• Deutsch
  • English
  • Ferne Entdecken - A Travel Blog for Independent Explorers

    Driving Through Etosha – Day 14

    Since it’s possible to drive your own vehicle through Etosha National Park, we decided to take the scenic route across the park on our way to Ghaub. The trip would take a bit longer, as the speed limit inside the park is 60 km/h (about 37 mph) due to the abundance of wildlife. But the experience promised to be far more rewarding than taking a route entirely outside the park. We had about 350 km (around 217 miles) ahead of us today, so we set off early.

    Before hitting the road, we took a few final photos of the entrance area of the Etosha Safari Camp and a blooming plant in the gentle morning light.

    At 8 AM, we found ourselves once again at the southern gate of the park—the same as yesterday. First, we filled out a form with our personal details. Then a second official, clearly from the veterinary department, asked whether we had any meat products on board. Sausage? Raw meat? We only had a bit of salami, which she deemed acceptable. We assume this is part of a disease prevention policy. A third employee asked if we were carrying a drone or plastic bags. No drone—but the plastic bag question was trickier, as we had all our luggage with us. After inspecting our trunk, he confiscated the plastic bag we were using to store our sandals. Likely a measure to reduce litter.

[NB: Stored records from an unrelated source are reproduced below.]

Gene list: Nifenazone
Species: Homo sapiens
Database: Enrichr library LINCS L1000 Chem Pert Consensus Sigs
Set type: genes differentially expressed after treatment with a drug or compound
Resource: https://maayanlab.cloud/sigcom-lincs/#/Download

Up-regulated or higher (245):
PLXNA1, RNH1, SLC6A8, DNAJC9, CTSZ, NUP37, ARHGAP32, TRAPPC6A, USP9Y, PLEKHF2, NANS, SLC2A3, SPINK1, SNAI2, DEFA5, MRPL18, ZNF395, AKR1C3, ETNK1, DRAM1, AP3B1, QPCT, MMP12, ANPEP, SORL1,
DIPK1A, TOP2A, TUBB2B, ATXN1, SLC35D2, GRB7, MKNK1, CALB1, LRRC19, NFKBIB, EIF1AY, CD22, CLCA1, ANXA13, TFRC, CHPT1, BLNK, AK4, PDGFRA, IL17RB, SERPINA3, FABP1, SCD, PLGRKT, NDUFB5,
ROBO1, HSD11B2, GREM1, SULF1, SLC38A1, THBS2, VEGFA, KRAS, MYBL1, LYZ, SI, CEMIP, DDIT4, CA8, RANBP1, MRPL35, POLR2I, SPINK4, HK2, CXCL9, PSMA5, NDRG1, ATG3, CANT1, PAX5,
ACAT2, MRPS16, UGT8, MRPL40, TPD52, P2RX5, VDR, CENPU, BAALC, TNFRSF21, CAMK2N1, ENPP2, BAG3, PTGER2, SERP1, HSPA2, QSOX1, PRPF4, TMEM230, WIF1, TAF9, IPO13, PCK1, GASK1B, NDUFA8,
ERP44, SERPINB6, DHTKD1, P4HA1, AKAP1, TXN, TBX3, TNFRSF11B, APOO, CKS2, MRPL16, EGF, MS4A12, SEC24D, SLC12A2, TOM1L1, CCNB1, IFRD2, HOXB7, KNTC1, GK, STAR, FBXO21, TMEM268, PIGN,
ADAMDEC1, ASB13, HERPUD1, MME, ADAM12, KDM5D, GNS, IGFBP5, DDX3Y, MOG, HSPA4, SPIB, SATB2, OSBPL1A, UGT2B17, POGLUT2, HEPH, HPGD, HS2ST1, SMPDL3A, MDFIC, MMP11, DHRS2, RPS4Y1, SLC30A5,
AUH, STAT5B, BPHL, ETHE1, AMIGO2, MRS2, DEPTOR, SETD2, WNT5A, GZMB, CCNB2, RACGAP1, MOBP, BET1, CRELD2, SLC1A4, KCNN4, SSR1, CDC25B, LCMT1, TXNDC9, VLDLR, PCNA, CDCA3, BCAS1,
SLC7A11, CEMIP2, UGDH, CNN1, NCALD, EFHD1, PTGS2, ZNF277, STAP1, HEY1, MUC2, TRIM22, LHFPL2, FAM114A1, LGALS4, GPA33, LMCD1, ERBB3, TOX3, TCL1A, PRPS2, SMYD2, GTPBP8, GALNT7, TRH,
SEMA3C, WFDC1, ITGAE, TRIM2, ACTG2, CCNG2, AHR, ITGB3BP, HLA-DQA1, SLC31A1, CBLB, REG1A, PLA2G4A, KRT20, ACTA2, CCL5, SHB, GJA1, SULT1C2, SNX10, CA12, CEACAM1, ZG16, GSTT1, EDN3,
ISG20, SET, MAP7, P3H2, NEBL, IL1R1, DNAJC12, PLD1, BTK, PRAME, CRIP1, PLCB1, SERPINE2, BTG1, CLEC2B, SLC2A5, RAD51AP1, CHN1, COL15A1, DNM1L

Down-regulated or lower (247):
ACKR3, ADGRA3, AFF1, AHNAK2, AKR1B1, ALDH1A3, ANO1, ANXA3, ANXA5, AP1S2, APOA2, ARAP3, ARG1, ARG2, ARHGAP29, ARHGEF10, ARMCX1, ARMCX2, ARMCX3, ARMCX6, ASPN, ASS1, ATP6V1B2, ATP8B1, AXL,
BANK1, BGN, BMP2, BPGM, C1QA, C1QB, C3, CALCB, CAMK1, CCDC86, CCDC92, CCL4, CCN2, CD14, CD163, CD1C, CDA, CDH6, CDO1, CFB, CHRDL1, CLGN, CLU, COL18A1, COL4A1,
COL4A6, COX7A1, CPVL, CRISP3, CRK, CST6, CXCL14, CXCL2, DBN1, DDAH2, DKK1, DPT, DUOX1, DUSP5, DVL1, EFHD2, EFNB2, EGR1, EGR2, ELK3, ELN, EML3, EMP3, ENPP1, EPHA2,
EPHA3, EPHB2, F2R, F2RL1, F7, FABP5, FBXO2, FBXW12, FCGR3B, FERMT2, FEZ1, FIS1, FKBP1B, FOLR1, FRZB, FSTL1, FUS, FXYD1, G0S2, GALNT3, GNAS, GNB2, GPX1, GPX3, GRK5,
GSPT2, GUK1, HAUS2, HBD, HLA-C, HMGN3, HOOK2, HOPX, HSPG2, ICAM2, IER3, IFI27, IGF2BP3, IGFBP6, ITGB1, ITGB2, ITPR3, JAG2, KANK2, KCNK3, KDM6A, KLK10, KLK7, KLK8, KRT17,
KRT5, KRT6A, KRT7, LAMC1, LAMC2, LAPTM4B, LCN2, LDOC1, LMO3, LSM5, LTBP3, LTF, LY6D, LY6E, LYPD1, MAFB, MAGEB2, MAGED1, MCOLN1, MET, MFAP2, MFAP4, MPRIP, MS4A6A, MSLN,
MSN, MT1E, MUC16, MXRA5, NAMPT, NDRG4, NES, NFATC3, NFKB2, NGFR, NKX3-1, NLRP2, NOTCH3, NPTX2, NPY, NR2F2, PDGFRL, PDLIM4, PDZK1IP1, PJA1, PKIA, PLD3, PLEC, PLK2, PNMA1,
POR, PPBP, PPL, PPP4R1, PRDX2, PRKD2, PTN, PUDP, PXDN, RAC2, RAP2B, RASA1, RBP4, RBPMS, REC8, REEP1, RET, RGS4, RGS5, RHOD, RND3, RPIA, RRAGD, RRBP1, RSAD2,
S100A12, S100A2, S100A9, SCARA3, SDCBP, SELENBP1, SELENOP, SERPING1, SFN, SLC35F2, SLC35G2, SLC43A3, SLIT2, SLPI, SMC1A, SMTN, SNCA, SNX7, SORBS3, SPRR1B, ST6GAL1, STARD13, STEAP3, STS, STUB1,
SUB1, SYT1, TACSTD2, TAX1BP3, TCF7L1, TGFB1, TGFBI, TGM2, TM7SF2, TNFAIP2, TNFSF10, TOMM34, TPPP3, TRIM58, TRIP6, UBA1, WASHC4, YME1L1, ZBED2, ZBTB18, ZFP36L1, ZNF423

    Finally, we were allowed to enter the park! The first 10 km (around 6 miles) took us down a paved road straight to Okaukuejo, where we had been the day before and where we now paid the park entrance fee. Along the way, we spotted our first animal by the roadside—possibly an impala.

    A few words about Etosha National Park: it has its roots in 1907, when the German colonial government placed the entire northern part of Namibia under protection and banned hunting, after elephants had been nearly wiped out by excessive hunting. Over time, the park’s size changed several times, and its current form has existed since the 1970s. Covering about 22,000 km² (approx. 8,500 mi²), it’s roughly 25 times the size of Berlin or slightly larger than the German state of Hesse. The entire park is fenced in. At its center lies the Etosha Pan, a salt flat and former lakebed fed by rivers with no outlet. Like Sossusvlei, it dries out seasonally, forming a salt-clay crust that spans about 4,700 km² (roughly 1,815 mi²)—nearly six times the size of Berlin.

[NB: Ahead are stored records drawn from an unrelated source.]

Gene list: PRPF4B knockdown 96h HA1E
Species: Homo sapiens
Database: Enrichr library L1000 Kinase and GPCR Perturbations
Set type: genes differentially expressed after knockdown, knockout, mutation or overexpression of the named gene
Resource: https://clue.io/

Up-regulated or higher (300):
RSPH6A, PRELID3A, ZNF41, STAMBPL1, CSN3, IL2, SLC35F5, UNC5C, SLC6A13, TEAD3, GLP2R, DOCK5, PRKCG, TRIM3, SIRT4, ZP2, CNTN2, TIMM50, SLC25A42, SEC24D, IGH, SRD5A3, PDPK1, SLC67A2, CHRNE,
EIF5B, ZNF205-AS1, F10, FSCN2, KPNA6, TBC1D13, HNRNPD, YOD1, SOX30, NCBP1, BTBD18, ASMTL-AS1, HS3ST3B1, URGCP, PPARA, CCDC92, PDZD7, DIS3, MAST2, HOXA2, TRPM3, IFNA21, IRGQ, GABRG3, TRPC2,
AANAT, VWA7, PTH1R, KRT84, ADRA1A, MUSK, DNAJC16, RIF1, IQCE, EDRF1, NPPC, NTN3, AVP, FGF8, OTUD4, KLHL35, CHRNA4, CMKLR2, GCM1, NIPBL, ZNF460, SLC12A3, RNF8, SAGE1, ANGPT4,
ACVR1B, GRTP1, DNAAF8, TRPV1, BAZ1B, SLC38A12, ZHX3, TUBGCP3, MAP3K13, GP6, DAO, RAB11FIP3, GPR135, KDM5A, NFRKB, HNF4A, MTF1, KANSL3, MVB12B, HUS1, RAPSN, CRYGD, ZZEF1, ZNF771, PPARD,
KRT19P2, MGAT5, PEF1, NPRL3, IFT54, GFM1, FUBP1, AFG2B, NR5A1, API5, FAM66D, IRS4, PTH, GNRH1, SRSF11, ARHGEF26, FGF22, CUL2, SOCS1, PDE4D, EIF4G2, PDE6A, SLCO1A2, PKD2L2, IL10,
PODXL2, PPP4R2, GPR75, SUV39H2, NCOR2, TAOK2, THRA, ZNF355P, NENF, ANKRD36BP2, PGP, DRD3, CEACAM6, NUP50, SLC22A6, ATXN7L1, BFSP2, AMELX, OPA1, CCL23, CTIF, HOXA6, NSUN7, PCYT1B, OSBP2,
MAP1A, PCDHGA11, MATN1, TTI2, DOT1L, HERC3, LIM2, WDTC1, PCCA, CDH15, RAPGEF2, SLC34A1, NEUROG3, PSG11, PAK4, ELK4, ADCY9, GPR50, SNRNP200, C5AR2, LMX1B, PYGO1, HTR1F, COL4A3, SAFB,
PATJ, SLC6A2, IL4, SCLY, ZNF142, MBL1P, KDM4A, FOXD3, ZNF780B, HNRNPA3P1, LOC100129648, CDKN2A-AS1, ABCD1, PSMD1, INSRR, TNR, KIAA1661, RFPL3S, NDUFAF5, CAPN10, SLC2A4, TBL2, SEMA3B, PRDM8, CACNA1B,
OTOF, LGALS14, VENTXP1, SGCD, SRRT, DHX57, ZNF79, BPNT1, PPY2P, BAG4, MTMR3, OR10C1, AFF1, FSTL4, GABPB1, CCN1, CALM1, USP39, NAALAD2, PCDHA2, RFX3, IFNA1, PF4V1, RXFP3, TNPO3,
GPATCH1, MRPS18C, OXT, INPP5B, PCDHB17P, WIPI2, CDKL2, ZFAND3, VHL, ZBTB6, RARS2, CEP97, DUSP6, KHK, IFNA2, ASCL2, GP5, DHRS12, PPP2R5B, HOXB1, FASTKD2, RHOG, DIAPH3, MAPK4, IL3,
NUFIP1, TACC1, ZBTB33, FARP2, MECP2, LOC284244, RHOBTB2, DKFZP434C153, LOC390940, CCDC93, PIK3R4, H2BC15, JMJD6, APBB1, ADARB2, MIA2, POFUT1, PITPNM3, DNAJC3, C14ORF56, LY6G6E, CSH2, TEX28, CACNA1G, ASB7,
NUS1P3, KMT5A, RNF25, TECTA, QSER1, PITX3, ABHD8, NRF1, NRDE2, WAPL, PLEKHA8P1, WDR33, CEP250, ZNRF4, PRDM16, QPCTL, KNL1, SLC5A12, POU3F3, OR2J2, IL17A, SLC26A1, CHRNB4, OR3A2, MMP17

Down-regulated or lower (300):
ABCD4, ACADVL, ACE, ADAM20, ADAM22, ADAM30, ADAM8, ADGRE3, AOC4P, AP1B1, AP1G2, AP4S1, APAF1, APBB1IP, APBB3, APEH, ARHGEF17, ARMC1, ART1, ASMT, ATF7IP, ATG10, ATG2B, ATG7, ATP2B2,
AZI2, B4GALNT1, B4GALT7, B9D1, BACH1, BCAN, BET1L, BTN2A2, C1RL, C8ORF60, CABIN1, CAMK2A, CAMK4, CAPRIN2, CBL, CCDC57, CCHCR1, CD180, CDC25C, CENPO, CENPQ, CGGBP1, CHRNA6, CIC, CIITA,
CLEC4A, CNDP2, CNGB3, COQ4, COX7C, CST8, CXCR1, CYCS, CYRIB, CZIB, DALRD3, DCAF4, DENND3, DGCR2, DHRS7, DNAH2, DOC2A, DPF1, DPH5, DSCC1, EIF5A2, ELAC1, EMG1, ENTR1, ERCC1,
ERF, EXOSC5, FAIM2, FAM149B1, FAM86C1P, FANCA, FARS2, FARSA, FBXL8, FBXO41, FLT3LG, FOXA2, FOXJ2, FPR1, GABRD, GABRR2, GALE, GART, GEMIN8, GJA9, GNB5, GNG3, GOLGA1, GPR162, GPSM3,
GULP1, H4C13, HAUS5, HEMK1, HFE, HIKESHI, HJURP, HRH1, HS3ST1, HSD17B8, HTR2A, HTR6, IGHG1, KAT2A, KBTBD4, KCNAB3, KCNC4, KDM3A, KIF15, KLF8, KPTN, KRI1, KXD1, LAIR2, LARP4B,
LAT2, LEMD3, LGI2, LIMD1, LIMK2, LINC00328, LOC100129250, LOC100287590, LOC100506469, LOC100506571, LOC100507009, LOC79999, LOXL3, LRP8, MAGEB1, MAN1B1, MAPK11, MCM3AP, MEA1, MED16, MED25, MLST8, MOGAT2, MRAS, MRPL35,
MRPL40, MRPS11, MRTFB, MSH3, MTG1, MTOR, NAA80, NCKIPSD, NDUFB5, NECTIN1, NGLY1, NLRP1, NPAS3, NSMAF, NTAQ1, ONECUT1, OR7C2, ORC3, P2RX2, PACS1, PAOX, PCDH1, PFN1, PIGL, PIGO,
PIN4, PISD, PLAAT2, PLK2, PLK3, POLD1, POLD4, POLR2A, POLRMT, PPIL2, PRAF2, PRIM1, PRY, PSMD2, PSME3IP1, PSPN, PXDN, QTMAN, RAB3D, RAB7A, RAD51AP1, RAD51B, RASGRF1, RBMS2, RECQL4,
RECQL5, REEP5, RGR, RIPPLY3, RLBP1, RMDN1, RNF138, RNF185, RNF31, RPL10, RPL18, RPL27, RPL39, RPS23, RPS27, RPS3A, RPS4Y1, RPSA, RPUSD2, RRH, RRP7A, RUSF1, S1PR4, SCGB2A1, SGSM3,
SH2D3A, SH2D3C, SH3BP2, SLC11A1, SLC23A2, SLC25A16, SLC25A40, SLC5A4, SLC5A7, SNRK, SP140, SPDEF, STARD8, STRADA, SUZ12P1, TAAR5, TAB1, TADA3, TAF7, TAS2R1, TAX1BP1, TEAD4, TEP1, TEX15, THOC5,
THTPA, TIMELESS, TMC6, TMCO6, TMEM134, TMEM238L, TMPRSS15, TMUB2, TNK2, TRAPPC9, TRDMT1, TREM1, TRGV5, TRIM27, TRMT13, TRMT1L, TRMT2A, TRPV5, TSEN2, TTC12, TTC31, TTLL3, TUBGCP2, TXNL4A, UCP3,
UGT2B15, ULBP1, UPK3A, URB1, USP16, VARS1, VILL, WDR13, WDR45, WDR77, WNT8B, XPNPEP3, YIPF1, ZBP1, ZKSCAN1, ZKSCAN4, ZNF280B, ZNF32, ZNF384, ZNF419, ZNF551, ZNF74, ZNF839, ZSCAN26, ZSWIM8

    With a park this vast, our route through it stretched over 150 km (about 93 miles). We encountered several animals we hadn’t yet seen—like herds of wildebeest, grazing peacefully or lying in the grass, ruminating. Occasionally we spotted them alongside springboks.

    Of course, we saw plenty more zebras, though by now we were feeling a little zebra-fatigued and didn’t photograph every one. Still, one posed so charmingly by the roadside that we couldn’t resist taking a shot.

    A new animal for us was a bird slowly stalking through the tall grass, apparently hunting. We guessed it might be a female secretary bird, since we’d spotted a male the day before.

    Eventually, we reached Camp Halali, about halfway through the park. The entrance features a hunting horn—fitting for the name. The fenced-in camp offers lodging, camping, a restaurant, fuel station, and more. We paused here for lunch and took advantage of the excellent internet to upload content to our blog.

    Halali features an artificial waterhole with seating and floodlights, but unfortunately no animals were around in the midday heat.

    Refreshed, we took a side road called Etosha Pan Lookout, leading far out into the salt pan. In the middle of nowhere—essentially on the dry lakebed—we stopped to take in the surroundings: a perfectly flat expanse, stretching to the horizon in muted tones of gray and brown, punctuated by white patches where more salt had accumulated.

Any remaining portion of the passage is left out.